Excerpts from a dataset
peroxidase
Rhea reaction RHEA:56136

Enzyme classification: EC 1.11.1.7, peroxidase
Equation: 2 a phenolic donor + H2O2 = 2 a phenolic radical donor + 2 H2O
Participants:
- 2 x a phenolic donor [phenolic donor]: CHEBI:139520; formula C6H5OR, charge 0; SMILES *c1ccc(O)cc1
- H2O2 [hydrogen peroxide]: CHEBI:16240; formula H2O2, charge 0; SMILES OO
- 2 x a phenolic radical donor [phenolic radical donor]: CHEBI:139521; formula C6H4OR, charge 0; SMILES *c1ccc([O])cc1
- 2 x H2O [water]: CHEBI:15377; formula H2O, charge 0; SMILES O
Reaction SMILES (left to right): *C1=CC=C(O)C=C1.*C1=CC=C(O)C=C1.[H]OO[H]>>*C1=CC=C([O])C=C1.*C1=CC=C([O])C=C1.[H]O[H].[H]O[H]
Status: approved, chemically balanced.
Gene Ontology function: GO:0140825 lactoperoxidase activity
Cross-references: EcoCyc PEROXID-RXN; MetaCyc PEROXID-RXN
Specific form of: AH2 + H2O2 = A + 2 H2O (RHEA:30275)

Enzymes curated in Swiss-Prot (192 proteins, 55 organisms):
- Aloe vera (Aloe) (Aloe barbadensis): Peroxidase A (P84752; experimental); Peroxidase B (P84753; experimental)
- Amycolatopsis sp. (strain ATCC 39116 / 75iv2): dyp2, Multifunctional dye peroxidase DyP2 (K7N5M8; experimental; PMID:23054399)
- Auricularia auricula-judae (Judas ear fungus) (Tremella auricula-judae): dyp1, Dye-decolorizing peroxidase AauDyP1 (I2DBY1; experimental; PMID:19756587, PMID:23111597, PMID:25153532, PMID:25495127, PMID:25542606)
- Bos taurus (Bovine): LPO, Lactoperoxidase (P80025; physiological direction left-to-right; experimental; PMID:354515, PMID:5338806, PMID:19167310, PMID:19339248, PMID:33882424)
- Bubalus bubalis (Domestic water buffalo): LPO, Lactoperoxidase (A5JUY8; physiological direction left-to-right; experimental; PMID:12071645, PMID:19339248)
- Caenorhabditis elegans: hpx-2, Heme peroxidase 2 (P90820; by similarity); skpo-1, Peroxidase skpo-1 (Q20616; by similarity); mlt-7, Peroxidase mlt-7 (Q23490; experimental; PMID:19406744)
- Exidia glandulosa (Black witches' butter) (Tremella glandulosa): dyp1, Dye-decolorizing peroxidase (I2DBY2; experimental; PMID:23111597)
- Ginkgo biloba (Ginkgo) (Maidenhair tree): Peroxidase (P85317; experimental; PMID:19055540)
- Ipomoea batatas (Sweet potato) (Convolvulus batatas): Anionic peroxidase (O04795); Neutral peroxidase (O04796); pod, Peroxidase 15 (Q9LEH3; experimental; PMID:17936696)
- Mycena epipterygia (Yellow-stemmed mycena): dyp1, Dye-decolorizing peroxidase (I2DBY3; experimental; PMID:23111597)
- Mycetinis scorodonius (Garlic mushroom) (Marasmius scorodonius): msp1, Dye-decolorizing peroxidase msp1 (B0BK71; experimental; PMID:23111597)
- Mycobacterium tuberculosis (strain ATCC 25618 / H37Rv): dyp, Dye-decolorizing peroxidase (I6Y4U9; experimental; PMID:24855650, PMID:34751132)
- Nicotiana tabacum (Common tobacco): Lignin-forming anionic peroxidase (P11965); poxN1, Peroxidase N1 (Q9XIV8; experimental; PMID:10364388)
- Pleurotus pulmonarius (Pale oyster mushroom) (Agaricus pulmonarius): Peroxidase (B3EWG7; experimental)
- Sorghum bicolor (Sorghum) (Sorghum vulgare): Sb03g046810, Cationic peroxidase SPC4 (P84516; experimental; PMID:16650004)
- Zinnia elegans (Garden zinnia) (Zinnia violacea): POD1, Basic peroxidase (Q4W1I8; experimental; PMID:16258008); POD3, Basic peroxidase (Q4W1I9; experimental; PMID:16258008)
- Aedes aegypti (Yellowfever mosquito) (Culex aegypti): pxt, Chorion peroxidase (P82600)
- Anopheles gambiae (African malaria mosquito): pxt, Chorion peroxidase (Q7QH73)
- Arabidopsis thaliana (Mouse-ear cress): PER26, Probable peroxidase 26 (O22862); PER19, Peroxidase 19 (O22959); PER3, Peroxidase 3 (O23044); PER49, Peroxidase 49 (O23237); PER40, Peroxidase 40 (O23474); PER41, Peroxidase 41 (O23609); PER6, Peroxidase 6 (O48677); PER13, Peroxidase 13 (O49293); PER25, Peroxidase 25 (O80822); PER23, Peroxidase 23 (O80912); PER48, Putative Peroxidase 48 (O81755); PER46, Peroxidase 46 (O81772); PER1, Peroxidase 1 (P0DI10); PER33, Peroxidase 33 (P24101); PER22, Peroxidase 22 (P24102); PER58, Peroxidase 58 (P59120); PER59, Peroxidase 59 (Q39034); PER53, Peroxidase 53 (Q42578); PER21, Peroxidase 21 (Q42580); PER71, Peroxidase 71 (Q43387); PER57, Peroxidase 57 (Q43729); PER50, Peroxidase 50 (Q43731); PER27, Peroxidase 27 (Q43735); PER64, Peroxidase 64 (Q43872); PER73, Peroxidase 73 (Q43873); PER2, Peroxidase 2 (Q67Z07); PER44, Peroxidase 44 (Q93V93); PAP26, Bifunctional purple acid phosphatase 26 (Q949Y3); PER55, Peroxidase 55 (Q96509); PER35, Peroxidase 35 (Q96510); PER69, Peroxidase 69 (Q96511); PER9, Peroxidase 9 (Q96512); PER16, Peroxidase 16 (Q96518); PER11, Peroxidase 11 (Q96519); PER12, Peroxidase 12 (Q96520); PER45, Peroxidase 45 (Q96522); PER54, Peroxidase 54 (Q9FG34); PER65, Peroxidase 65 (Q9FJR1); PER72, Peroxidase 72 (Q9FJZ9); PER62, Peroxidase 62 (Q9FKA4); PER63, Peroxidase 63 (Q9FL16); PER52, Peroxidase 52 (Q9FLC0); PER61, Probable peroxidase 61 (Q9FLV5); PER70, Peroxidase 70 (Q9FMI7); PER60, Peroxidase 60 (Q9FMR0); PER10, Peroxidase 10 (Q9FX85); PER38, Peroxidase 38 (Q9LDA4); PER37, Peroxidase 37 (Q9LDN9); PER4, Peroxidase 4 (Q9LE15); PER31, Peroxidase 31 (Q9LHA7); PER32, Peroxidase 32 (Q9LHB9); PER8, Peroxidase 8 (Q9LNL0); PER29, Peroxidase 29 (Q9LSP0); PER30, Peroxidase 30 (Q9LSY7); PER66, Peroxidase 66 (Q9LT91); PER68, Peroxidase 68 (Q9LVL1); PER67, Peroxidase 67 (Q9LVL2); PER56, Peroxidase 56 (Q9LXG3); PER5, Peroxidase 5 (Q9M9Q9); PER42, Peroxidase 42 (Q9SB81); PAP17, Purple acid phosphatase 17 (Q9SCX8); PER36, Peroxidase 36 (Q9SD46); PER15, Peroxidase 15 (Q9SI16); PER14, Peroxidase 14 (Q9SI17); PER17, Peroxidase 17 (Q9SJZ2); PER18, Peroxidase 18 (Q9SK52); PER20, Peroxidase 20 (Q9SLH7); PER34, Peroxidase 34 (Q9SMU8); PER28, Peroxidase 28 (Q9SS67); PER39, Peroxidase 39 (Q9SUT2); PER7, Peroxidase 7 (Q9SY33); PER47, Peroxidase 47 (Q9SZB9); PER51, Peroxidase 51 (Q9SZE7); PER43, Peroxidase 43 (Q9SZH2); PER24, Peroxidase 24 (Q9ZV04)
- Arachis hypogaea (Peanut): PNC1, Cationic peroxidase 1 (P22195); PNC2, Cationic peroxidase 2 (P22196)
- Armoracia rusticana (Horseradish) (Armoracia laphatifolia): PRXC1A, Peroxidase C1A (P00433); PRXC1B, Peroxidase C1B (P15232); PRXC1C, Peroxidase C1C (P15233); PRXC2, Peroxidase C2 (P17179); PRXC3, Peroxidase C3 (P17180); HRPE5, Peroxidase E5 (P59121); HRPA2, Peroxidase A2 (P80679); HRPN, Peroxidase N (Q42517)
- Arthromyces ramosus: Peroxidase (P28313)
- Betula pendula (European white birch) (Betula verrucosa): Peroxidase 1 (P85331); Cationic peroxidase (P85332); Peroxidase 2 (P85333); Peroxidase 3 (P85334); Peroxidase 4 (P85335); Peroxidase 5 (P85351)
- Brassica rapa subsp. rapa (Turnip): Peroxidase P7 (P00434)
- Capra hircus (Goat): LPO, Lactoperoxidase (A0A452E9Y6; physiological direction left-to-right; by similarity)
- Capsicum annuum (Capsicum pepper): Suberization-associated anionic peroxidase 1 (P85999); Suberization-associated anionic peroxidase 2 (P86000); Peroxidase 3 (P86001); Peroxidase 4 (P86002); Peroxidase 5 (P86003); Peroxidase 6 (P86004); Peroxidase 7 (P86006); Peroxidase 8 (P86007); Peroxidase 9 (P86008)
- Catharanthus roseus (Madagascar periwinkle) (Vinca rosea): Peroxidase 1 (P85439)
- Coprinopsis cinerea (Inky cap fungus) (Hormographiella aspergillata): CIP1, Peroxidase (P28314)
- Coprinopsis cinerea (strain Okayama-7 / 130 / ATCC MYA-4618 / FGSC 9003) (Inky cap fungus) (Hormographiella aspergillata): CIP1, Peroxidase (A8NK72)
- Cucumis sativus (Cucumber): Peroxidase 2 (P19135)
- Cycas revoluta (Sago palm): Peroxidase 1 (P85346); Peroxidase 2 (P85347); Peroxidase 3 (P85348); Peroxidase 4 (P85349); Peroxidase 5 (P85431); Peroxidase 6 (P85432); Peroxidase 7 (P85433); Peroxidase 8 (P85434); Peroxidase 9 (P85976)
- Cynara cardunculus var. scolymus (Globe artichoke) (Cynara scolymus): Peroxidase (P84714)
- Daucus carota (Wild carrot): Peroxidase 1 (P86054); Peroxidase 2 (P86055); Peroxidase 3 (P86056); Peroxidase 4 (P86057); Peroxidase 5 (P86058); Peroxidase 6 (P86062); Peroxidase 7 (P86063); Peroxidase 8 (P86064); Peroxidase 9 (P86066); Peroxidase 10 (P86067)
- Drosophila melanogaster (Fruit fly): Pxd, Peroxidase (Q01603); Pxt, Chorion peroxidase (Q9VEG6)
- Equus caballus (Horse): EPX, Eosinophil peroxidase (F6RBT1; physiological direction left-to-right; by similarity)
- Homo sapiens (Human): EPX, Eosinophil peroxidase (P11678; physiological direction left-to-right; curator inference; PMID:12540536); LPO, Lactoperoxidase (P22079; physiological direction left-to-right; curator inference; PMID:12626341)
- Hordeum vulgare (Barley): Peroxidase 1 (P27337); Peroxidase 2 (Q01548)
- Lupinus polyphyllus (Large-leaved lupine): Peroxidase (P16147)
- Medicago truncatula (Barrel medic) (Medicago tribuloides): RIP1, Peroxidase RIP1 (Q40372; by similarity)
- Mesocricetus auratus (Golden hamster): LPO, Lactoperoxidase (Q8R481; physiological direction left-to-right; by similarity)
- Mus musculus (Mouse): Epx, Eosinophil peroxidase (P49290; physiological direction left-to-right; by similarity); Lpo, Lactoperoxidase (Q5SW46; physiological direction left-to-right; curator inference; PMID:34127712)
- Mycolicibacterium paratuberculosis (strain ATCC BAA-968 / K-10) (Mycobacterium paratuberculosis): MAP_0631c, Dye-decolorizing peroxidase (Q743F4; by similarity)
- Nicotiana sylvestris (Wood tobacco) (South American tobacco): Lignin-forming anionic peroxidase (Q02200)
- Oryza sativa subsp. indica (Rice): PRX112, Peroxidase 2 (A2YPX3)
- Oryza sativa subsp. japonica (Rice): PRX74, Peroxidase 1 (P37834); PRX112, Peroxidase 2 (Q0D3N0)
- Pseudotsuga menziesii (Douglas-fir) (Abies menziesii): Peroxidase (P85957)
- Solanum lycopersicum (Tomato) (Lycopersicon esculentum): TAP1, Suberization-associated anionic peroxidase 1 (P15003); TAP2, Suberization-associated anionic peroxidase 2 (P15004); Peroxidase 3 (P85996); Peroxidase 4 (P85998)
- Solanum tuberosum (Potato): Suberization-associated anionic peroxidase (P12437)
- Sulfolobus acidocaldarius (strain ATCC 33909 / DSM 639 / JCM 8929 / NBRC 15157 / NCIMB 11770): cyp119, Cytochrome P450 119 (Q55080)
- Sus scrofa (Pig): EPX, Eosinophil peroxidase (P80550; physiological direction left-to-right; by similarity)
- Taiwanofungus camphoratus (Poroid brown-rot fungus) (Antrodia camphorata): LnP, Low-redox potential peroxidase (C0IW58)
- Triticum aestivum (Wheat): Peroxidase (P15984); Peroxidase (Q05855)
- Vitis rotundifolia (Muscadine grape): Peroxidase 1 (P86103)
- Vitis vinifera (Grape): GSVIVT00023967001, Peroxidase 4 (A7NY33); GSVIVT00037159001, Peroxidase 5 (A7QEU4); Peroxidase 2 (P85994); Peroxidase 6 (P85995); Peroxidase 1 (P86014); Peroxidase 3 (P86015)
- Zea mays (Maize): PER70, Peroxidase 70 (A5H452); PER42, Peroxidase 42 (A5H453); PER66, Peroxidase 66 (A5H454); PER1, Peroxidase 1 (A5H8G4); PER2, Peroxidase 2 (Q9FEQ8)

Literature: PMID:19055540, PMID:17936696, PMID:23054399, PMID:19406744, PMID:19339248, PMID:12071645, PMID:16258008, PMID:16650004, PMID:10364388, PMID:18929642
Curated chemical-gene interactions, Comparative Toxicogenomics Database
Organism: Rattus norvegicus

The compound results in increased phosphorylation of protein:
- Mapk1, Mapk3 (PMID 15550506)

The compound results in increased expression of protein:
- Nppa (PMID 18378355)

Interactions in context:
- 1,2-bis(2-aminophenoxy)ethane N,N,N',N'-tetraacetic acid acetoxymethyl ester inhibits the reaction [[the compound results in increased activity of ADRA1A protein] which results in increased transport of Glucose] (PMID 15550506)
- 1-(6-((3-methoxyestra-1,3,5(10)-trien-17-yl)amino)hexyl)-1H-pyrrole-2,5-dione inhibits the reaction [[the compound results in increased activity of ADRA1A protein] which results in increased transport of Glucose] (PMID 15550506)
- 2-(1-(3-dimethylaminopropyl)-5-methoxyindol-3-yl)-3-(1H-indol-3-yl)maleimide inhibits the reaction [[the compound results in increased activity of ADRA1A protein] which results in increased transport of Glucose] (PMID 15550506)
- 2-(4-morpholinyl)-8-phenyl-4H-1-benzopyran-4-one inhibits the reaction [[the compound results in increased activity of ADRA1A protein] which results in increased transport of Glucose] (PMID 15550506)
- 4-(4-fluorophenyl)-2-(4-hydroxyphenyl)-5-(4-pyridyl)imidazole inhibits the reaction [[the compound results in increased activity of ADRA1A protein] which results in increased transport of Glucose] (PMID 15550506)
- ADRA1A protein promotes the reaction [the compound results in increased expression of NPPA protein] (PMID 18378355)
- the compound binds to and results in increased activity of ADRA1A protein (PMID 15550506)
- [the compound results in increased activity of ADRA1A protein] which results in increased transport of Glucose (PMID 15550506)
- Prazosin inhibits the reaction [[the compound results in increased activity of ADRA1A protein] which results in increased transport of Glucose] (PMID 15550506)
- the compound promotes the reaction [Isoproterenol results in increased expression of LPL mRNA] (PMID 9032464)
- 2-(2-amino-3-methoxyphenyl)-4H-1-benzopyran-4-one inhibits the reaction [the compound results in increased phosphorylation of MAPK1 protein] (PMID 15550506)
- 2-(2-amino-3-methoxyphenyl)-4H-1-benzopyran-4-one inhibits the reaction [the compound results in increased phosphorylation of MAPK3 protein] (PMID 15550506)

Effects on cell and tissue processes:
- the compound results in increased positive regulation of cytosolic calcium ion concentration, in Tail, Arteries (PMID 11964372)
- Dinitrophenols inhibits the reaction [the compound results in increased positive regulation of cytosolic calcium ion concentration], in Tail, Arteries (PMID 11964372)
- Oligomycins inhibits the reaction [the compound results in increased positive regulation of cytosolic calcium ion concentration], in Tail, Arteries (PMID 11964372)
- Verapamil inhibits the reaction [the compound results in increased positive regulation of cytosolic calcium ion concentration], in Tail, Arteries (PMID 11964372)
- 2-aminoethyl diphenylborinate inhibits the reaction [the compound results in increased positive regulation of vasoconstriction], in Tail, Arteries (PMID 11964372)
- Antimycin A inhibits the reaction [the compound results in increased positive regulation of vasoconstriction], in Tail, Arteries (PMID 11964372)
- arsenic acid inhibits the reaction [the compound results in increased positive regulation of vasoconstriction], in Tail, Arteries (PMID 11964372)
- the compound results in increased positive regulation of vasoconstriction, in Tail, Arteries (PMID 11964372)
- Cyanides inhibits the reaction [the compound results in increased positive regulation of vasoconstriction], in Tail, Arteries (PMID 11964372)
- Dinitrophenols inhibits the reaction [the compound results in increased positive regulation of vasoconstriction], in Tail, Arteries (PMID 11964372)
- Rotenone inhibits the reaction [the compound results in increased positive regulation of vasoconstriction], in Tail, Arteries (PMID 11964372)
- [Verapamil co-treated with Thapsigargin] inhibits the reaction [the compound results in increased positive regulation of vasoconstriction], in Tail, Arteries (PMID 11964372)
- Verapamil inhibits the reaction [the compound results in increased positive regulation of vasoconstriction], in Tail, Arteries (PMID 11964372)
- the compound results in increased regulation of blood pressure, in Blood Vessels (PMID 1685570, 2861275)
- Nifedipine inhibits the reaction [the compound results in increased regulation of blood pressure], in Blood Vessels (PMID 1685570)
- 2-aminoethyl diphenylborinate inhibits the reaction [the compound affects regulation of cytosolic calcium ion concentration], in Tail, Arteries (PMID 11964372)
- Antimycin A inhibits the reaction [the compound affects regulation of cytosolic calcium ion concentration], in Tail, Arteries (PMID 11964372)
- arsenic acid inhibits the reaction [the compound affects regulation of cytosolic calcium ion concentration], in Tail, Arteries (PMID 11964372)
- the compound affects regulation of cytosolic calcium ion concentration, in Tail, Arteries (PMID 11964372)
- Cyanides inhibits the reaction [the compound affects regulation of cytosolic calcium ion concentration], in Tail, Arteries (PMID 11964372)
- Dinitrophenols inhibits the reaction [the compound affects regulation of cytosolic calcium ion concentration], in Tail, Arteries (PMID 11964372)
- Rotenone inhibits the reaction [the compound results in increased regulation of cytosolic calcium ion concentration], in Tail, Arteries (PMID 11964372)
- [Verapamil co-treated with Thapsigargin] inhibits the reaction [the compound affects regulation of cytosolic calcium ion concentration], in Tail, Arteries (PMID 11964372)
- the compound results in increased vasoconstriction, in Blood Vessels (PMID 2861275, 2993928)
- Nitrendipine inhibits the reaction [the compound results in increased vasoconstriction], in Blood Vessels (PMID 2861275)
- [Phenoxybenzamine co-treated with Nifedipine] promotes the reaction [the compound results in increased vasoconstriction], in Blood Vessels (PMID 2993928)
- Phenoxybenzamine inhibits the reaction [the compound results in increased vasoconstriction], in Blood Vessels (PMID 2993928)

Compound: cirazoline (MeSH C014282)
KCNA2: innate immunity interactions
Curated in InnateDB. Organism: Homo sapiens.

KCNA2 physically associates with CTTN (physical association). coimmunoprecipitation, epithelial cell, embryonic kidney cell line, PMID 12151401
(5R)-carbapenem carboxylate biosynthesis (BRENDA pathway; reactions matched in BKMS-react)

-  (EC 1.14.20); (5R)-carbapenem-3-carboxylate synthase (EC 1.14.20.3): (3S,5S)-carbapenam-3-carboxylate + 2-oxoglutarate + O2 = (5R)-carbapen-2-em-3-carboxylate + succinate + CO2 + H2O
   note: natural substrates
   ids: MetaCyc RXN-8949; BRENDA BR50588
- carboxymethylproline synthase (EC 2.3.1.226): malonyl-CoA + (S)-1-pyrroline-5-carboxylate + H2O = CoA + (2S,5S)-5-carboxymethylproline + CO2
   note: natural substrates
   ids: MetaCyc RXN-8947; SABIO-RK 7117; BRENDA BR50641
- proline dehydrogenase (EC 1.5.5.2) [Homo sapiens PRODH2, PRODH; Mus musculus Prodh2, Prodh; Saccharomyces cerevisiae S288C PUT1; Escherichia coli K-12 putA; Arabidopsis thaliana POX1, POX2; Bacillus subtilis subsp. subtilis str. 168 fadM, putB]; proline dehydrogenase (acceptor) (EC 1.5.99.B2): L-proline + a quinone = (S)-1-pyrroline-5-carboxylate + a quinol
   note: natural substrates
   ids: KEGG R01253; BRENDA BR36918
- carbapenam-3-carboxylate synthase (EC 6.3.3.6): ATP + (2S,5S)-5-carboxymethylproline = AMP + diphosphate + (3S,5S)-carbapenam 3-carboxylate
   note: natural substrates
   ids: MetaCyc RXN-8948; BRENDA BR50731
Gene names in square brackets are Swiss-Prot proteins with that EC number.
Candidate Homo sapiens genes, from OCR of the figure and alias matching: IRS1, PDK1, PTEN, MTOR, EIF4E

Caption: Effects of resveratrol on protein phosphorylation in the insulin signaling pathway and the mTOR pathway of obese mice.
Paper: Effects of resveratrol on the insulin signaling pathway of obese mice. Hyun Ju Hong, et al. J Vet Sci. 2014 Jun;15(2):179-185. PMC4087218, F4
Pathway figure: Resveratrol on protein phosphorylation in the insulin signaling pathway and the mTOR pathway of obese mice
Evidence for activation of apoptosis in ALS
Catching a killer: Mechanisms of programmed cell death and immune activation in Amyotrophic Lateral Sclerosis. Dylan V Neel, et al. Immunol Rev. ;311(1):130-150. PMC9489610, F3

Studies using in vitro and in vivo approaches have found that ALS-associated proteins (e.g. TDP-43, mSOD1, toxic C9ORF72 dipeptide repeat proteins) and mutations in fused-in-sarcoma (FUS) can cause activation of (A) intrinsic apoptosis in neurons. Intrinsic apoptosis begins with cellular stress that activates pro-apoptotic BH3-only proteins. BH3 only proteins such as BIM and BID, sequester anti-apoptotic BCL-2 proteins and promote oligomerization of pro-apoptotic family members (e.g. BAX) in mitochondrial membrane. Following mitochondrial outer membrane permeabilization (MOMP) mediated by BAX and BAK, cytochrome-c (cyt-c) is released from the intermembrane space into the cytosol. There cyt-c binds and activates Apaf-1, allowing for oligomerization and recruitment of pro-caspase-9 via homotypic CARD-CARD interactions. The apoptosome (cyt-c, Apaf-1, active caspase-9) cleaves executioner caspases to mediate apoptosis. (B) Infiltration of CD8+ T cells into the spinal cord, or mutations in TBK1 can sensitize neurons to extrinsic apoptosis. This mode of cell death is triggered by ligation of a death receptor (TNFR1, Fas, or TRAIL-R1/2), and can lead to apoptosis, necroptosis, or cell survival. Following CD95 ligation (by FasL), CD95 binds FADD using death domains (DD). FADD then recurits caspase-8 via death effector domain (DED) interactions, and assembles a caspase-activation platform called the DISC. This platform leads to caspase-8 activation and thus engages the extrinsic apoptotic pathway. Caspase-8 can also process Bid into t-Bid, which then engages the mitochondrial (intrinsic) pathway of apoptosis. Upon ligation to TNF, TNFR1 recruits the adaptor protein TRADD and RIPK1, which in turn mobilizes additional partners, such as the ubiquitin ligases TRAF2 and cIAP1/2 to form complex I. When RIPK1 is deubiquitinated it allows for release of complex 1, which can then bind FADD and caspase-8 (complex II). This complex can induce apoptosis, or necroptosis in situations where FADD/caspase-8 are inhibited. TBK1 restrains TNFR signaling and downstream RIPK1-dependent apoptosis (RDA). Mutations in TBK1 can lead to loss of this inhibition and enhanced caspase-8 activation.

Possible Homo sapiens genes, matched automatically to the figure's text: BCL2, MCL1, BAD, BID, C9orf72, FUS, BOK, BAX, CASP9, MAX, TBK1, RIPK1, CASP3
Reaction: 5-amino-1-(5-phospho-beta-D-ribosyl)imidazole + CO2 + ATP + H2O = 3 H(+) + ADP + 5-carboxyamino-1-(5-phospho-D-ribosyl)imidazole + phosphate
Mass and charge balanced.

The same reaction in each source database:
- ModelSEED: H2O + ATP + CO2 + AIR = ADP + Phosphate + 3 H+ + 5-phosphoribosyl-5-carboxyaminoimidazole

Names: phosphoribosylaminoimidazole carboxylase, atpase subunit; RXN0-742

Source identifiers: ModelSEED rxn12362
MetaNetX MNXR136936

- [Task prompt]
Check each line of the data above for the word "aminoethyl", then state how many lines have it. Give the number alone.

- [Exercise output]
2